Когда у Вадима открылась его болезнь, и он очутился в психиатрической больнице, я подумал: не были его лже-дни проблесками будущего безумия? Болезнь уже гнездилась в нем и в той своей ранней стадии походила на мудрость. Мне приятно так думать, потому что этим снимаю с себя вину в том, что он болел из-за меня.
...У каждого человека есть минуты и переживания, какие он считает важнейшими в своей жизни. Он знает, что именно тогда ему словно было что-то сказано или твердо обещано. Ему хочется это закрепить, как бы связать "их" записью, но он бессилен. Сколько бы он ни рассказывал, ни кричал другим, никто не поверит ему, что это так важно. Много-много, если, сообщив об этом лет через десять жене или другу, услышит В ответ:
-- Да-а, бывает.
Тот вечер в сарае, где пахло опилками дерева и я видел черные силуэты Юрия и Вадима, вырезанные в небе, был для меня одним из самых важных моментов моего существования. Сколько бы я ни кричал об этом, все равно мне не поверят.
Лунатик
Я смотрю на мать: у нее морщины, у нее седые волосы, -- как мне ее жаль. Я встаю из-за стола и без шапки выхожу на двор. Боже мой -- луна... Наша низкая квартира со старыми стульями и длинным темным чердаком, о котором лучше не думать на ночь, точно случайно залетела сюда, в эти лунные поля. Точно клякса. Лунные пространства, где нет ни низа и верха, ни дня и ночи, разлились вокруг.

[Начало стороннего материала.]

Amino sugar and nucleotide sugar metabolism in Mycobacterium sp. (strain KMS)
Subsystem of Path2Models BMID000000141926, a genome-scale metabolic model of Mycobacterium sp. (strain KMS). It holds 31 reactions and 50 genes.
The model assigns no subsystems; reactions are grouped by the KEGG pathway of their KEGG reaction. Arrows are two-way because the pipeline did not curate directions.

1. GDP-L-fucose:NADP+ 4-oxidoreductase (3,5-epimerizing), EC 1.1.1.271
   H(+) + GDP-4-dehydro-6-deoxy-alpha-D-mannose(2-) + NADPH ⇌ GDP-beta-L-fucose(2-) + NADP(+)  (intracellular)
   Genes: Mkms_0962

2. UDP-N-acetylmuramate:NADP+ oxidoreductase, EC 1.1.1.158
   H(+) + UDP-N-acetyl-3-O-(1-carboxylatovinyl)-alpha-D-glucosamine + NADPH ⇌ NADP(+) + UDP-N-acetyl-alpha-D-muramate  (intracellular)
   Genes: Mkms_0666 or MetaCyc_GH4X_670_MONOMER

3. UDP-N-acetylmuramate:NADP+ oxidoreductase, EC 1.1.1.158
   H(+) + NADH(2-) + UDP-N-acetyl-3-O-(1-carboxylatovinyl)-alpha-D-glucosamine ⇌ UDP-N-acetyl-alpha-D-muramate + NAD(+)  (intracellular)
   Genes: Mkms_0666

4. UDP-glucose:NAD+ 6-oxidoreductase, EC 1.1.1.22
   H2O + UDP-D-glucose(2-) + 2 NAD(+) ⇌ 3 H(+) + 2 NADH(2-) + UDP-alpha-D-glucuronate(3-)  (intracellular)
   Genes: Mkms_0948 or Mkms_3173 or MetaCyc_GH4X_4780_MONOMER or MetaCyc_GH4X_956_MONOMER or MetaCyc_GH4X_3196_MONOMER

5. GDP-D-mannose:NAD+ 6-oxidoreductase, EC 1.1.1.132
   H2O + 2 NAD(+) + GDP-alpha-D-mannose ⇌ 3 H(+) + 2 NADH(2-) + GDP-D-mannuronate  (intracellular)
   Genes: MetaCyc_GH4X_4780_MONOMER

6. GDP-mannose 4,6-hydro-lyase (GDP-4-dehydro-6-deoxy-D-mannose-forming), EC 4.2.1.47
   H2O + GDP-4-dehydro-6-deoxy-alpha-D-mannose(2-) ⇌ GDP-alpha-D-mannose  (intracellular)
   Genes: Mkms_0963 or MetaCyc_GH4X_971_MONOMER

7. GTP:alpha-D-mannose-1-phosphate guanylyltransferase, EC 2.7.7.13
   H(+) + GTP + alpha-D-mannose 1-phosphate(2-) ⇌ diphosphate(3-) + GDP-alpha-D-mannose  (intracellular)
   Genes: Mkms_1338

8. GDP:D-mannose-1-phosphate guanylyltransferase, EC 2.7.7.22
   H(+) + GDP-alpha-D-mannose + phosphate ⇌ H(+) + GDP(2-) + alpha-D-mannose 1-phosphate(2-)  (intracellular)
   Genes: Mkms_1338

9. D-mannose 6-phosphate 1,6-phosphomutase, EC 5.4.2.8
   alpha-D-mannose 1-phosphate(2-) ⇌ D-mannopyranose 6-phosphate(2-)  (intracellular)
   Genes: Mkms_1258 or Mkms_1345 or MetaCyc_GH4X_1353_MONOMER

10. D-mannose-6-phosphate aldose-ketose-isomerase, EC 5.3.1.8
   beta-D-fructofuranose 6-phosphate(2-) ⇌ D-mannopyranose 6-phosphate(2-)  (intracellular)
   Genes: Mkms_1347 or MetaCyc_GH4X_1355_MONOMER

11. UTP:alpha-D-glucose-1-phosphate uridylyltransferase, EC 2.7.7.9
   H(+) + diphosphate(3-) + UDP-D-glucose(2-) ⇌ H(+) + UTP (3-) + alpha-D-glucose 1-phosphate(2-)  (intracellular)
   Genes: Mkms_4376 or MetaCyc_GH4X_4418_MONOMER

12. alpha-D-Glucose 1-phosphate 1,6-phosphomutase, EC 5.4.2.10, 5.4.2.2, 5.4.2.5, 5.4.2.6, 5.4.2.8
   alpha-D-glucose 6-phosphate(2-) ⇌ alpha-D-glucose 1-phosphate(2-)  (intracellular)
   Genes: Mkms_1775 or MetaCyc_GH4X_1266_MONOMER or MetaCyc_GH4X_1785_MONOMER

13. ATP:alpha-D-glucose-1-phosphate adenylyltransferase, EC 2.7.7.27
   H(+) + ATP + alpha-D-glucose 1-phosphate(2-) ⇌ diphosphate(3-) + ADP-D-glucose  (intracellular)
   Genes: Mkms_4074 or MetaCyc_GH4X_4113_MONOMER

14. UTP:N-acetyl-alpha-D-glucosamine-1-phosphate uridylyltransferase, EC 2.7.7.23
   H(+) + diphosphate(3-) + UDP-N-acetyl-alpha-D-glucosamine(2-) ⇌ H(+) + UTP (3-) + N-acetyl-alpha-D-glucosamine 1-phosphate(2-)  (intracellular)
   Genes: Mkms_4334 or MetaCyc_GH4X_4375_MONOMER

15. Acetyl-CoA:D-glucosamine-1-phosphate N-acetyltransferase, EC 2.3.1.157
   H(+) + CoA + N-acetyl-alpha-D-glucosamine 1-phosphate(2-) ⇌ acetyl-CoA(4-) + alpha-D-glucosamine 1-phosphate(1-)  (intracellular)
   Genes: Mkms_4334 or MetaCyc_GH4X_4375_MONOMER

16. D-Glucosamine 1-phosphate 1,6-phosphomutase, EC 5.4.2.10, 5.4.2.2
   alpha-D-glucosamine 1-phosphate(1-) ⇌ 2-ammonio-2-deoxy-D-glucopyranose 6-phosphate(1-)  (intracellular)
   Genes: Mkms_1151 or MetaCyc_GH4X_1159_MONOMER

17. L-glutamine:D-fructose-6-phosphate isomerase (deaminating), EC 2.6.1.16
   L-glutamine zwitterion + beta-D-fructofuranose 6-phosphate(2-) ⇌ 2-ammonio-2-deoxy-D-glucopyranose 6-phosphate(1-) + L-glutamate  (intracellular)
   Genes: Mkms_1156 or Mkms_3414 or Mkms_4137 or MetaCyc_GH4X_1164_MONOMER or MetaCyc_GH4X_3440_MONOMER

18. D-glucosamine-6-phosphate aminohydrolase (ketol isomerizing), EC 3.5.99.6
   H2O + 2-ammonio-2-deoxy-D-glucopyranose 6-phosphate(1-) ⇌ NH4(+) + beta-D-fructofuranose 6-phosphate(2-)  (intracellular)
   Genes: Mkms_4137 or Mkms_1156 or Mkms_3414

19. alpha-D-Glucose 6-phosphate ketol-isomerase, EC 5.3.1.9
   beta-D-fructofuranose 6-phosphate(2-) ⇌ alpha-D-glucose 6-phosphate(2-)  (intracellular)
   Genes: Mkms_4420 or MetaCyc_GH4X_4462_MONOMER

20. ATP:alpha-D-glucose 6-phosphotransferase, EC 2.7.1.1, 2.7.1.2
   H(+) + alpha-D-glucose 6-phosphate(2-) + ADP ⇌ ATP + alpha-D-glucose  (intracellular)
   Genes: Mkms_0983 or Mkms_2232

21. Polyphosphate:D-glucose 6-phosphotransferase, EC 2.7.1.63
   an oligophosphate + alpha-D-glucose ⇌ an oligophosphate + alpha-D-glucose 6-phosphate(2-)  (intracellular)
   Genes: Mkms_2232 or Mkms_0983

22. ATP:D-fructose 6-phosphotransferase, EC 2.7.1.1, 2.7.1.4
   H(+) + ADP + beta-D-fructofuranose 6-phosphate(2-) ⇌ beta-D-fructofuranose + ATP  (intracellular)
   Genes: Mkms_4446

23. UDP-glucose:alpha-D-galactose-1-phosphate uridylyltransferase, EC 2.7.7.12
   alpha-D-galactose 1-phosphate(2-) + UDP-D-glucose(2-) ⇌ alpha-D-glucose 1-phosphate(2-) + UDP-alpha-D-galactose  (intracellular)

24. UDP-glucose 4-epimerase, EC 5.1.3.2
   UDP-D-glucose(2-) ⇌ UDP-alpha-D-galactose  (intracellular)
   Genes: Mkms_0684 or Mkms_0718 or Mkms_4875 or MetaCyc_GH4X_4923_MONOMER

25. UDP-N-acetyl-D-glucosamine 2-epimerase, EC 3.2.1.-, 3.2.1.183, 5.1.3.14
   H2O + UDP-N-acetyl-alpha-D-glucosamine(2-) ⇌ H(+) + UDP + N-acetyl-alpha-D-mannosamine  (intracellular)
   Genes: Mkms_1332

26. UDP-6-sulfo-6-deoxyglucose sulfohydrolase, EC 3.13.1.1
   H2O + UDP-alpha-D-6-sulfoquinovose ⇌ UDP-D-glucose(2-) + HSO(3)(-)  (intracellular)
   Genes: Mkms_4652 or MetaCyc_GH4X_4699_MONOMER

27. UDP-N-acetyl-D-glucosamine 2-epimerase, EC 5.1.3.14
   UDP-N-acetyl-alpha-D-glucosamine(2-) ⇌ UDP-N-acetyl-alpha-D-mannosamine  (intracellular)
   Genes: Mkms_1332 or MetaCyc_GH4X_1340_MONOMER

28. Phosphoenolpyruvate:UDP-N-acetyl-D-glucosamine 1-carboxyvinyl-transferase, EC 2.5.1.7
   UDP-N-acetyl-alpha-D-glucosamine(2-) + phosphoenolpyruvate ⇌ UDP-N-acetyl-3-O-(1-carboxylatovinyl)-alpha-D-glucosamine + phosphate  (intracellular)
   Genes: Mkms_3946 or MetaCyc_GH4X_3984_MONOMER

29. chitobiose N-acetylglucosaminohydrolase, EC 3.2.1.52
   N,N'-diacetylchitobiose + H2O ⇌ 2 N-acetyl-D-glucosamine  (intracellular)
   Genes: Mkms_0239 or MetaCyc_GH4X_242_MONOMER

30. D-Mannitol:NAD+ 2-oxidoreductase, EC 3.2.1.14
   H2O + chitin ⇌ N-acetyl-D-glucosamine + chitin  (intracellular)
   Genes: Mkms_3417

31. [1,4-(N-Acetyl-beta-D-glucosaminyl)]n glycanohydrolase, EC 3.2.1.14
   H2O + chitin ⇌ N-acetyl-D-glucosaminide + chitin  (intracellular)
   Genes: Mkms_3417

Genes: Mkms_4420, MetaCyc_GH4X_4462_MONOMER, Mkms_1775, MetaCyc_GH4X_1266_MONOMER, MetaCyc_GH4X_1785_MONOMER, Mkms_0983, Mkms_2232, Mkms_4376, MetaCyc_GH4X_4418_MONOMER, Mkms_0948, Mkms_3173, MetaCyc_GH4X_4780_MONOMER, MetaCyc_GH4X_956_MONOMER, MetaCyc_GH4X_3196_MONOMER, Mkms_4446, Mkms_1347, MetaCyc_GH4X_1355_MONOMER, Mkms_1258, Mkms_1345, MetaCyc_GH4X_1353_MONOMER, Mkms_0962, Mkms_0963, MetaCyc_GH4X_971_MONOMER, Mkms_1338, Mkms_0684, Mkms_0718, Mkms_4875, MetaCyc_GH4X_4923_MONOMER, Mkms_1156, Mkms_3414, Mkms_4137, MetaCyc_GH4X_1164_MONOMER, MetaCyc_GH4X_3440_MONOMER, Mkms_4074, MetaCyc_GH4X_4113_MONOMER, Mkms_4334, MetaCyc_GH4X_4375_MONOMER, Mkms_1332, Mkms_1151, MetaCyc_GH4X_1159_MONOMER, Mkms_4652, MetaCyc_GH4X_4699_MONOMER, MetaCyc_GH4X_1340_MONOMER, Mkms_3946, MetaCyc_GH4X_3984_MONOMER, Mkms_0666, MetaCyc_GH4X_670_MONOMER, Mkms_0239, MetaCyc_GH4X_242_MONOMER, Mkms_3417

Уже август; прохладно и сыро. Край односкатной крыши нашего сарая теперь вырезается в небе резкой правильно-волнистой линией. Звезд мало: растворилась в свете ночи. Колодец на дворе, откуда соседние горничные длинным шестом черпают воду, словно вырезан из панки черной и серой -- так странно освещает его зеленоватая луна.
Я стараюсь держаться прямо, чтобы быть выше ростом, потому что полчаса назад кончил чтение "Рудина". Мне кажется, что нас двое: я здесь, на крыльце, в форменной куртке, ставшей мне узкой за лето, и другой, умный, с нахмуренными бровями, суровый, похожий на Рудина и, конечно, на меня тоже. И Рудин-я сурово-насмешливо глядит на просто-меня, а просто-я смущаюсь перед этим взглядом и невольно оборачиваюсь.

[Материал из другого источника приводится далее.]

One subsystem of AGORA2 Escherichia coli P0299438 6, a genome-scale metabolic model of Escherichia coli P0299438 6, version 2.01: 20 reactions and 22 genes.

- 5 Methyltetrahydropteroyltri L glutamate + S-Adenosyl-L-homocysteine + H+ <-> S-Adenosyl-L-methionine + Tetrahydropteroyltri L glutamate in the cytosol. Methyltransferase (EC 2.1.1.-), encoded by ECP02994386_RS21240.
- S-Adenosyl-L-homocysteine + H2O <-> Adenine + S-Ribosyl-L-homocysteine in the cytosol. S-adenosylhomocysteine nucleosidase reversible (EC 3.2.2.9), encoded by ECP02994386_RS00810 and ECP02994386_RS00810.
- S-Ribosyl-L-homocysteine -> 4,5-dihydroxy-2,3-pentanedione + L-homocysteine in the cytosol. S-ribosylhomocysteine cleavage enzyme (EC 4.4.1.21), encoded by ECP02994386_RS14725.
- L-homocysteine + L-serine -> L-cystathionine + H2O in the cytosol. Cystathionine Beta-Synthase (EC 4.2.1.22), encoded by 1116041.3.2605_5.peg or 1116041.3.2611_5.peg.
- L-cystathionine + H2O -> L-homocysteine + Ammonium + Pyruvate in the cytosol. cystathionine b-lyase (EC 4.4.1.8), encoded by 1116041.3.3338_18.peg.
- 5-Methyltetrahydrofolate + L-homocysteine -> H+ + L-methionine + 5,6,7,8-Tetrahydrofolate in the cytosol. Methionine Synthase (EC 2.1.1.13), encoded by 1116041.3.4377.peg.
- ATP + H2O + L-methionine -> S-Adenosyl-L-methionine + phosphate + Diphosphate in the cytosol. Methionine Adenosyltransferase (EC 2.5.1.6), encoded by ECP02994386_RS16150.
- L-Methionine Sulfoxide + Reduced thioredoxin <-> H2O + L-methionine + Oxidized thioredoxin in the cytosol. L-methionine-S-oxide reductase, reversible (EC 1.8.4.13, 1.8.4.14), encoded by ECP02994386_RS23620.
- O-Acetyl-L-serine + Reduced thioredoxin + thiosulfate(2-) <-> Acetate + L-cysteine + H+ + Sulfite + Oxidized thioredoxin in the cytosol. cysteine synthase (Thiosulfate) (EC 2.5.1.47), encoded by ECP02994386_RS13495.
- L-cysteine + H2O -> Hydrogen sulfide + Ammonium + Pyruvate in the cytosol. Cysteine Desulfhydrase (EC 4.4.1.1), encoded by ECP02994386_RS17140.
- O-Acetyl-L-serine + Hydrogen sulfide -> Acetate + L-cysteine + H+ in the cytosol. cysteine synthase (EC 2.5.1.47), encoded by 1116041.3.2605_5.peg or 1116041.3.2611_5.peg.
- O-Acetyl-L-homoserine + L-cysteine -> Acetate + L-cystathionine + H+ in the cytosol. O-Acetyl-L-homoserine succinate-lyase (adding cysteine) (EC 2.5.1.48), encoded by 1116041.3.4302.peg.
- L-cysteine + O-Succinyl-L-homoserine <-> L-cystathionine + H+ + Succinate in the cytosol. O-succinylhomoserine lyase reversible (EC 4.2.99.9), encoded by ECP02994386_RS22065.
- H2O + O-Succinyl-L-homoserine <-> 2-Oxobutanoate + H+ + Ammonium + Succinate in the cytosol. O-succinylhomoserine lyase (elimination), reversible (EC 4.2.99.9), encoded by ECP02994386_RS22065.
- 5 Methyltetrahydropteroyltri L glutamate + L-homocysteine -> L-methionine + Tetrahydropteroyltri L glutamate in the cytosol. 5 methyltetrahydropteroyltriglutamate homocysteine S methyltransferase (EC 2.1.1.14), encoded by 1116041.3.4141_18.peg.
- L-homoserine + Succinyl-CoA -> CoA + O-Succinyl-L-homoserine in the cytosol. homoserine O-succinyltransferase (EC 2.3.1.46), encoded by 1116041.3.4370.peg.
- Phosphoadenosine phosphosulfate + Reduced thioredoxin -> 2 H+ + adenosine 3,5-bismonophosphate(4-) + Sulfite + Oxidized thioredoxin in the cytosol. RE3009C, encoded by unknown gene and ECP02994386_RS15155.
- Acetyl-CoA + L-serine -> O-Acetyl-L-serine + CoA in the cytosol. Serine acetyltransferase (EC 2.3.1.30), encoded by 1116041.3.358_4.peg or 1116041.3.3902_1.peg.
- 2-keto-4-methylthiobutyrate + L-glutamate -> 2-Oxoglutarate + L-methionine in the cytosol. 2-keto-4-methylthiobutyrate transamination (EC 2.6.1.5, 2.6.1.57), encoded by ECP02994386_RS03090.
- L-serine -> Ammonium + Pyruvate in the cytosol. L-Serine Ammonia-Lyase Ec:4.3.1.17, encoded by (ECP02994386_RS17665 or ECP02994386_RS09950 or ECP02994386_RS15335) and (ECP02994386_RS09950 or ECP02994386_RS15335 or ECP02994386_RS17665).

Subsystem: Methionine and cysteine metabolism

Не знаю, что со мной. Хочется плакать. Я сажусь на ступеньки крыльца так, что ноги торчат углом, качаю головой и пою. Нет: тихо вою что-то молитвенное, необыкновенно трогательное, грустное, чего никогда не споешь при свете или при чужих, потому что очень стыдно.
При "ней" не было бы стыдно. При "ней" я бы упал на колени и сказал: "Топчите меня, Елена (ее будут звать Еленой), наступите на мою шею, чтобы я чувствовал острый край вашего высокого каблучка". Товарищи будут меня спрашивать: "Что у тебя"? Знак не будет проходить. Никто не догадается, что я раб -- сладкий раб.